E’ solo il momento del ricordo di «una persona solare e sempre disponibile, così sorridente». Di una «sorella che non ha fatto nulla di male», e che lascia quel che ha seminato: una famiglia unita, due bimbe con cui era «così affettuosa», una comunità forte pronta a sostenere chi ha perso un punto di riferimento.

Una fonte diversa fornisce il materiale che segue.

53. Nitrate transport via diffusion (extracellular to periplasm)
   Nitrate [extracellular space] <=> Nitrate [periplasm]
   Rhea 34923, 34924; MetaNetX MNXR101992

54. Oxygen transport via diffusion (extracellular to periplasm)
   O2 [extracellular space] <=> O2 [periplasm]
   Genes: spontaneous
   MetaNetX MNXR102090

55. L-phenylalanine transport via diffusion (extracellular to periplasm)
   L-Phenylalanine [extracellular space] <=> L-Phenylalanine [periplasm]
   Rhea 27950, 27951; MetaNetX MNXR102637

56. L-proline transport via diffusion (extracellular to periplasm)
   L-Proline [extracellular space] <=> L-Proline [periplasm]
   MetaNetX MNXR103213

57. Putrescine transport via diffusion (extracellular to periplasm)
   Putrescine [extracellular space] <=> Putrescine [periplasm]
   MetaNetX MNXR103339

58. Ribose transport via diffusion (extracellular to periplasm)
   D-Ribose [extracellular space] <=> D-Ribose [periplasm]
   MetaNetX MNXR104036

59. D-sorbitol transport via diffusion (extracellular to periplasm)
   D-Sorbitol [extracellular space] <=> D-Sorbitol [periplasm]
   MetaNetX MNXR104288

60. Selenate transport via diffusion (extracellular to periplasm)
   Selenate [extracellular space] <=> Selenate [periplasm]
   Rhea 34887, 34888; MetaNetX MNXR104327

61. L-serine transport via diffusion (extracellular to periplasm)
   L-Serine [extracellular space] <=> L-Serine [periplasm]
   Rhea 35031, 35032; MetaNetX MNXR104354

62. Selenite transport via diffusion (extracellular to periplasm)
   Selenite [extracellular space] <=> Selenite [periplasm]
   Rhea 34891, 34892; MetaNetX MNXR104325

63. Sulfate transport via diffusion (extracellular to periplasm)
   Sulfate [extracellular space] <=> Sulfate [periplasm]
   Rhea 34983, 34984; MetaNetX MNXR104469

64. Taurine transport via diffusion (extracellular to periplasm)
   Taurine [extracellular space] <=> Taurine [periplasm]
   MetaNetX MNXR104733

65. Thiocyanate transport via diffusion (extracellular to periplasm)
   Thiocyanate [extracellular space] <=> Thiocyanate [periplasm]
   MetaNetX MNXR104749

66. Thiamine transport via diffusion (extracellular to periplasm)
   Thiamin [extracellular space] <=> Thiamin [periplasm]
   MetaNetX MNXR131128

67. L-tryptophan transport via diffusion (extracellular to periplasm)
   L-Tryptophan [extracellular space] <=> L-Tryptophan [periplasm]
   MetaNetX MNXR104949

68. Tetracycline transport via diffusion (extracellular to periplasm)
   Tetracycline [extracellular space] <=> Tetracycline [periplasm]
   Rhea 35239, 35240; MetaNetX MNXR104976

69. L-tyrosine transport via diffusion (extracellular to periplasm)
   L-Tyrosine [extracellular space] <=> L-Tyrosine [periplasm]
   MetaNetX MNXR105002

70. D-xylose transport via diffusion (extracellular to periplasm)
   D-Xylose [extracellular space] <=> D-Xylose [periplasm]
   MetaNetX MNXR105270

Subsystem: Transport, Outer Membrane Porin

Le parole del cappellano della comunità latinoamericana padre Vittorio Casalino risuonano nella chiesa di Santa Caterina, che pare quasi incastonata nel perimetro del tribunale dove in queste ore si sta indagando sulla tragica morte di Evelin Moori Chamorro, la 30enne di origine peruviana morta nella notte fra domenica e lunedì.
E’ una cerimonia sentita e partecipata, ci sono naturalmente i familiari della ragazza ma anche tanti bambini, soprattutto le due figlie della donna, di 11 e 4 anni. La maggiore, in particolare, stretta dall’abbraccio di tante compagne e compagni. Non c’era, come era lecito aspettarsi, il padre delle due bimbe e compagno di Evelin.
Al momento l’uomo è indagato per omicidio preterintenzionale dal pm Giuseppe Longo: l'uomo (difeso dagli avvocati Chiara Mariani e Luca Barontini) di fronte alla alla Squadra Mobile ha confermato di avere litigato con la compagna e che però sarebbe stata lei ad aggredirlo fisicamente.